(TASK STATEMENT): Below is some data. Retype exactly the lines starting at the one with "Phosphatidylserine syntase (n-C18:0)" and ending at the one with "glycerol-3-phosphate acyltransferase (C14:0)".

⁂

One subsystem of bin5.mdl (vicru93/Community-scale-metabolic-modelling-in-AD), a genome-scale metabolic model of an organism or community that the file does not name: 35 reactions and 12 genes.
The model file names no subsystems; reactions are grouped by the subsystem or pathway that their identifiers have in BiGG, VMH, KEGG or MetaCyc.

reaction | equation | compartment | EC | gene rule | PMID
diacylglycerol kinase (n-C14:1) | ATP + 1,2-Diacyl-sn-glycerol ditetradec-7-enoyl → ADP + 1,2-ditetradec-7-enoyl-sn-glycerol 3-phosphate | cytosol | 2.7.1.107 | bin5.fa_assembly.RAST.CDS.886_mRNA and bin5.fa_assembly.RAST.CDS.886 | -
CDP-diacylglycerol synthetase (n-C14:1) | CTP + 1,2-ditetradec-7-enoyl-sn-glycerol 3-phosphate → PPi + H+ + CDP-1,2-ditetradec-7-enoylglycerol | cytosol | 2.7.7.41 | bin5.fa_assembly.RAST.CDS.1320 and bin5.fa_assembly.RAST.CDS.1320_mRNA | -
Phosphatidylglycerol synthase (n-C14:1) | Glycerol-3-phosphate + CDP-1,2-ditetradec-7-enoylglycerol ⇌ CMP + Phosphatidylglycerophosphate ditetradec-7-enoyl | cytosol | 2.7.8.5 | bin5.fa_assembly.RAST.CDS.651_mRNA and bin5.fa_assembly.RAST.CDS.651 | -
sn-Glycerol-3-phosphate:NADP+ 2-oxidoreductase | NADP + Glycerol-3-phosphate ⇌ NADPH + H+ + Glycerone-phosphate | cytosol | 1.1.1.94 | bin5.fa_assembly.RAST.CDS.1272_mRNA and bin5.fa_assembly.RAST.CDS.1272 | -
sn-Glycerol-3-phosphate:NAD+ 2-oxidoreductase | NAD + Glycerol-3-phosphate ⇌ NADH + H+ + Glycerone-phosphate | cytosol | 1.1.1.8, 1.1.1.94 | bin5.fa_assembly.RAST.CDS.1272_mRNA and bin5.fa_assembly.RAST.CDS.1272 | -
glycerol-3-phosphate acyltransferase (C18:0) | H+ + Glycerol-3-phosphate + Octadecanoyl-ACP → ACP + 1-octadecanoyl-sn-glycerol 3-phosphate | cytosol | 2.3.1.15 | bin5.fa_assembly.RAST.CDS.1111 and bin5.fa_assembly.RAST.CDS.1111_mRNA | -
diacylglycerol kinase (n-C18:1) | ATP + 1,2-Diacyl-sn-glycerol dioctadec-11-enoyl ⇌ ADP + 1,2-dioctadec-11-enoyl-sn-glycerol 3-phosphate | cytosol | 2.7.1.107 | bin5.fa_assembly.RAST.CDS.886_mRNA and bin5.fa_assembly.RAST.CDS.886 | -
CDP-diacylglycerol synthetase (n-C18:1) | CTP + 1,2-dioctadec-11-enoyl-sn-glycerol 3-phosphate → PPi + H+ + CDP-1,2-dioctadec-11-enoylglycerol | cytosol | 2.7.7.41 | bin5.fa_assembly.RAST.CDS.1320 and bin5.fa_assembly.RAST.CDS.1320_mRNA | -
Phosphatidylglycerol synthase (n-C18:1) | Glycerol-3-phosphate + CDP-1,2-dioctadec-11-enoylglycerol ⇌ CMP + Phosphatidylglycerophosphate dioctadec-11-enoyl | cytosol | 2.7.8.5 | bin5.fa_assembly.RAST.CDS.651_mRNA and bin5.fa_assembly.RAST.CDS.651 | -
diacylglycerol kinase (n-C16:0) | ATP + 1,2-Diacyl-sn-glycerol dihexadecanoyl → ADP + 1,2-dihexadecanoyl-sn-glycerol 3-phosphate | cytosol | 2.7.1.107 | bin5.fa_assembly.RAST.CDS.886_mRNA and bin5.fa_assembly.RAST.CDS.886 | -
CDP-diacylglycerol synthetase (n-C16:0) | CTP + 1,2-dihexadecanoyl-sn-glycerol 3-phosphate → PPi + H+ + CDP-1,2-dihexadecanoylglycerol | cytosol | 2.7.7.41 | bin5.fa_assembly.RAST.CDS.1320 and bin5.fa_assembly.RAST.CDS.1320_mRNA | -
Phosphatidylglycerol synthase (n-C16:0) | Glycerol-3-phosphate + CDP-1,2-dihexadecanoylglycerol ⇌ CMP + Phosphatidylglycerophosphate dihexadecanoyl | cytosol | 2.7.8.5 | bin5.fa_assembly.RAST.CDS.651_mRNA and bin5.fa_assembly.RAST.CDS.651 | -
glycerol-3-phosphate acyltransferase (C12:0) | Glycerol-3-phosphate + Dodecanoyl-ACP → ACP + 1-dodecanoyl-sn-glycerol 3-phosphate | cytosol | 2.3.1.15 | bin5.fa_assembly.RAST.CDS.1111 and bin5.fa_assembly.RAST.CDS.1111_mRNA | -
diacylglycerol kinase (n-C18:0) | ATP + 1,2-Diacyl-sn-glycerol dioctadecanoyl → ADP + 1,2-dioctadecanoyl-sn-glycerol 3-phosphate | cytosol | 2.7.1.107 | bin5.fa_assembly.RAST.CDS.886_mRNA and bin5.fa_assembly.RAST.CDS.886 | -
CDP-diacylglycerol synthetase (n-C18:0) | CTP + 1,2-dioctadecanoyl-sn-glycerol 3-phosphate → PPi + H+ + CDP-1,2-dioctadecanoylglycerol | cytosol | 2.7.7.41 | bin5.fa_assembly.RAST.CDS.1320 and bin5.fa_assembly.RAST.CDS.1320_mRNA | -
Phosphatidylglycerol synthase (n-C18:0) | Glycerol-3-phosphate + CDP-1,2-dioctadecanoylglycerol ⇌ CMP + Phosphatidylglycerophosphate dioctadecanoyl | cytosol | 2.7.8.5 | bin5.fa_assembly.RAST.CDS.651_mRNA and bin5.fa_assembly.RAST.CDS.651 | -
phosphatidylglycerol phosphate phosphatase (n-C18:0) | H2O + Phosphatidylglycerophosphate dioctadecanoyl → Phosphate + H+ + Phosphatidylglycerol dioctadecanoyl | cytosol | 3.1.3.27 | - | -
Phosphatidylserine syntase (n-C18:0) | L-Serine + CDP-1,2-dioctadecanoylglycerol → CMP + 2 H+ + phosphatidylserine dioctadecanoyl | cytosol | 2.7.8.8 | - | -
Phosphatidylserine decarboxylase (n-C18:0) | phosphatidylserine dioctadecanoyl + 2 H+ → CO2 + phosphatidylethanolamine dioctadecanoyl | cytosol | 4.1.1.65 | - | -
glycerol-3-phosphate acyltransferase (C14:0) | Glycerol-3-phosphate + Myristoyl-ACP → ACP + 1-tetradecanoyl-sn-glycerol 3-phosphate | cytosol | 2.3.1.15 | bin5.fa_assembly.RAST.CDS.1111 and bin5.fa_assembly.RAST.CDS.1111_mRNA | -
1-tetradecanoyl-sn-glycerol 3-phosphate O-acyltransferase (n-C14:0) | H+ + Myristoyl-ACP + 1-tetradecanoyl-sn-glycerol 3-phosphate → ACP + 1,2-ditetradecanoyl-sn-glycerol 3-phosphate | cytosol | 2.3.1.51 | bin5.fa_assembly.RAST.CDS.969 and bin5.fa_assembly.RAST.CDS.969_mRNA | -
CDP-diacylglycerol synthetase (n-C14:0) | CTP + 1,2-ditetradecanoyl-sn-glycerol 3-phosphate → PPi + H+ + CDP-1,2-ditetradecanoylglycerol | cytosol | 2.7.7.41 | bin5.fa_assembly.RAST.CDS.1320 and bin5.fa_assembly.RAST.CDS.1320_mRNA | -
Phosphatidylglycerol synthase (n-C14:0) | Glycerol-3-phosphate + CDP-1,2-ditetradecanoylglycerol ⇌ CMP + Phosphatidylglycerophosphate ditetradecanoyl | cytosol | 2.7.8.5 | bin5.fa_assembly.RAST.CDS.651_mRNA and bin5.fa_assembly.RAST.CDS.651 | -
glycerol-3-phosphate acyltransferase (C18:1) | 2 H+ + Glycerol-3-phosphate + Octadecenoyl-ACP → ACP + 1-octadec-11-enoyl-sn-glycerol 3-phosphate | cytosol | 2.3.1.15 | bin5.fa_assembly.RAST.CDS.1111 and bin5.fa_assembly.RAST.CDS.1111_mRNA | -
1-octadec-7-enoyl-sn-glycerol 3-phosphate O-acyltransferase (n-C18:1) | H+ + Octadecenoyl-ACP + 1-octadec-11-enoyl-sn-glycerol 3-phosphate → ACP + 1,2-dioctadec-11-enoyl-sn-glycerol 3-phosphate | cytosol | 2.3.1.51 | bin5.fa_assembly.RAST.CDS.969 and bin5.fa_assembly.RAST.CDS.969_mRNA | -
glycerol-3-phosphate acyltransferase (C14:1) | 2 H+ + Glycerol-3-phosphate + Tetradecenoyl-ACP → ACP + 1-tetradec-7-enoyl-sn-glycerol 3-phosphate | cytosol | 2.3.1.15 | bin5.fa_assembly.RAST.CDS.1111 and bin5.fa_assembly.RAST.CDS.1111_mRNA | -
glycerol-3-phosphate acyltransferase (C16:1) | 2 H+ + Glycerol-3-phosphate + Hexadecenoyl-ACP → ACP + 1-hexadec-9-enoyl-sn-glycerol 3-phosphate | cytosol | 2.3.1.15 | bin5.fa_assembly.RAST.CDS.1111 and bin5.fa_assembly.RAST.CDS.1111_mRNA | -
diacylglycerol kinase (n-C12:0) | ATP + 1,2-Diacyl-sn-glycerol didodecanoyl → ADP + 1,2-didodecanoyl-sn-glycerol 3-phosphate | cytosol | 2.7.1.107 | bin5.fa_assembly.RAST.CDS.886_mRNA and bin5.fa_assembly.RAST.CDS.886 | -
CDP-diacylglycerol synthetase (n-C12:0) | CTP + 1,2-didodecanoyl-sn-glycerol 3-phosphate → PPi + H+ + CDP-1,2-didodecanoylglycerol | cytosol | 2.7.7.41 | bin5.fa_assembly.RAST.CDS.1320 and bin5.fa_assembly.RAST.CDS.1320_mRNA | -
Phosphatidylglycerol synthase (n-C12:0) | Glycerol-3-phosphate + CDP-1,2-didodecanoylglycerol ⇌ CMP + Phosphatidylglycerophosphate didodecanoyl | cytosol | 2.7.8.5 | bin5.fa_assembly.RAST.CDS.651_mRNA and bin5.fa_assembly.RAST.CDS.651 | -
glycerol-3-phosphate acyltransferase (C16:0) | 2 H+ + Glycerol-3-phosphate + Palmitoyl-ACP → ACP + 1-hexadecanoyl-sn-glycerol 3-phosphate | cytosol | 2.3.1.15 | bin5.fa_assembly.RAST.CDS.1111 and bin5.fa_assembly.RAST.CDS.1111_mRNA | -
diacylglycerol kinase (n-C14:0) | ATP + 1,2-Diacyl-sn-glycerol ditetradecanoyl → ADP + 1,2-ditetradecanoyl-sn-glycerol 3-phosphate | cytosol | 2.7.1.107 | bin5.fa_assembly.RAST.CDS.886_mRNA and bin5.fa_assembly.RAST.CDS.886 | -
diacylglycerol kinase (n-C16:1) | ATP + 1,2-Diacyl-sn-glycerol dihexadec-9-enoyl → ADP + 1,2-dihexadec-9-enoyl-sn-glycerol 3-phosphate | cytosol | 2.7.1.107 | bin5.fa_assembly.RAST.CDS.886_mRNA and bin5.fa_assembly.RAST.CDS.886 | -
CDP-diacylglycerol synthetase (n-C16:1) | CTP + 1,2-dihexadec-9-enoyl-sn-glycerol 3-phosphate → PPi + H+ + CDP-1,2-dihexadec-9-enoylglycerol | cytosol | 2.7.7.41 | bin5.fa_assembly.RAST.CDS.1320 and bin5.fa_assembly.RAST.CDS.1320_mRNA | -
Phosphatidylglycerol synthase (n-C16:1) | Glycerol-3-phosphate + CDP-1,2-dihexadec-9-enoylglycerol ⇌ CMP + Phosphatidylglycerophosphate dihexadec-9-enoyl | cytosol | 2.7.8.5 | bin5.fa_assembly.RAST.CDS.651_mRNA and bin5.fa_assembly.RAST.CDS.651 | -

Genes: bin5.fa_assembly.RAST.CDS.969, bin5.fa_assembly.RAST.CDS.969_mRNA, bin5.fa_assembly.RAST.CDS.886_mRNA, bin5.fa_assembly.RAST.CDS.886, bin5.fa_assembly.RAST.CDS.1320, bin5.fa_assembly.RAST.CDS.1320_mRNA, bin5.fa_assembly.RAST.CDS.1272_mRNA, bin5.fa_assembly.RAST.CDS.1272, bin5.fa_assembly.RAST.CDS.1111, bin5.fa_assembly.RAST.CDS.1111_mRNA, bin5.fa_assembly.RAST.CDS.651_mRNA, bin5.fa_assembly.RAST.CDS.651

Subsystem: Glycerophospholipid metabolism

⁂

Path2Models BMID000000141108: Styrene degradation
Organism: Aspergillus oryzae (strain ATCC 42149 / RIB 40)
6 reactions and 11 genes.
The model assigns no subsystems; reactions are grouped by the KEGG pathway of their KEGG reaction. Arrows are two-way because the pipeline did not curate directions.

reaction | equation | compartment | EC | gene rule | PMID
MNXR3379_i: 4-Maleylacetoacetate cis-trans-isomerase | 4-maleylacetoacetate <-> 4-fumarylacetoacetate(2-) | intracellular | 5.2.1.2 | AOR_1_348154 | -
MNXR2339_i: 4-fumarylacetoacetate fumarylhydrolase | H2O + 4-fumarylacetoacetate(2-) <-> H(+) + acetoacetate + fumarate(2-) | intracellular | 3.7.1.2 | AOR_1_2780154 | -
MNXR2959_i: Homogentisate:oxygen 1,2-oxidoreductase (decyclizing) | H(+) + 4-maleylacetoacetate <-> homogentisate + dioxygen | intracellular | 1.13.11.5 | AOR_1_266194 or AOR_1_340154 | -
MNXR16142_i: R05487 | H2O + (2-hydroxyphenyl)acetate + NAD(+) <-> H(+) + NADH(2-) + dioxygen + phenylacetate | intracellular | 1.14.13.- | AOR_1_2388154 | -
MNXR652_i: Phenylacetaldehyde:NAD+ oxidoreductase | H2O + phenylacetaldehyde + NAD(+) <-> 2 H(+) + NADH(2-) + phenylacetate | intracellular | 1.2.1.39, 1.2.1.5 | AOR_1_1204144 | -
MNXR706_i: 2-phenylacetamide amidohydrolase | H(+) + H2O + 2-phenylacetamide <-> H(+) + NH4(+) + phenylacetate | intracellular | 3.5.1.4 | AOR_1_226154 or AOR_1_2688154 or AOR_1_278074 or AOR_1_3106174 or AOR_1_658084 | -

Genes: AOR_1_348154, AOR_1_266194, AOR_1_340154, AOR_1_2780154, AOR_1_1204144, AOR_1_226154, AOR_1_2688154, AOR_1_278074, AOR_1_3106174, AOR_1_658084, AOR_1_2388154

⁂

(EXERCISE SOLUTION):
Phosphatidylserine syntase (n-C18:0) | L-Serine + CDP-1,2-dioctadecanoylglycerol → CMP + 2 H+ + phosphatidylserine dioctadecanoyl | cytosol | 2.7.8.8 | - | -
Phosphatidylserine decarboxylase (n-C18:0) | phosphatidylserine dioctadecanoyl + 2 H+ → CO2 + phosphatidylethanolamine dioctadecanoyl | cytosol | 4.1.1.65 | - | -
glycerol-3-phosphate acyltransferase (C14:0) | Glycerol-3-phosphate + Myristoyl-ACP → ACP + 1-tetradecanoyl-sn-glycerol 3-phosphate | cytosol | 2.3.1.15 | bin5.fa_assembly.RAST.CDS.1111 and bin5.fa_assembly.RAST.CDS.1111_mRNA | -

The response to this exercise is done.